Brief regering : Modernisering spoorregelgeving (Spoorwegwet 202#)
29 984 Spoor: vervoer- en beheerplan
Nr. 982 BRIEF VAN DE STAATSSECRETARIS VAN INFRASTRUCTUUR EN WATERSTAAT
Aan de Voorzitter van de Tweede Kamer der Staten-Generaal
Den Haag, 17 mei 2022
In navolging op eerdere Kamerbrieven uit 2017 en 2018, informeer ik uw Kamer in deze
brief graag over de modernisering van de spoorregelgeving.1 Ik ga in op de inhoud van de nieuwe Spoorwegwet 202# en het proces daarnaartoe. Daarnaast
informeer ik uw Kamer graag over een aantal andere ontwikkelingen die raakvlakken
hebben met dit moderniseringstraject, zowel op nationaal als Europees vlak.

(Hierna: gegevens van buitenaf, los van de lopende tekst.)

Possible Homo sapiens genes, matched automatically to the figure's text: LATS1, MINDY1, MST1, NUAK2
Possible Mus musculus genes, matched automatically to the figure's text: Rassf1, Lats1, Mindy1, Mst1, Nuak2

Caption: The mechanism of aberrant activation of YAP/TAZ.
Paper: Clinical potential of the Hippo-YAP pathway in bladder cancer. Xin Cheng, et al. Front Oncol. 2022;12:925278. PMC9336529, F2
Pathway figure: Clinical potential of the Hippo-YAP pathway in bladder cancer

De modernisering van de spoorregelgeving
Sinds de totstandkoming van de huidige Spoorwegwet in 2005, heeft de Europese Unie
vier spoorwegpakketten vastgesteld. Nu het Europees kader nagenoeg uitgekristalliseerd
is, grijp ik dit moment aan om de Nederlandse Spoorwegwet te moderniseren. Hiermee
beoog ik een stevige basis te bieden voor de spoorsector in Nederland, waarmee ik
beter in kan spelen op toekomstige ontwikkelingen zoals onze grote woningbouwopgave,
zonder dat ik daarvoor steeds de wet moet wijzigen.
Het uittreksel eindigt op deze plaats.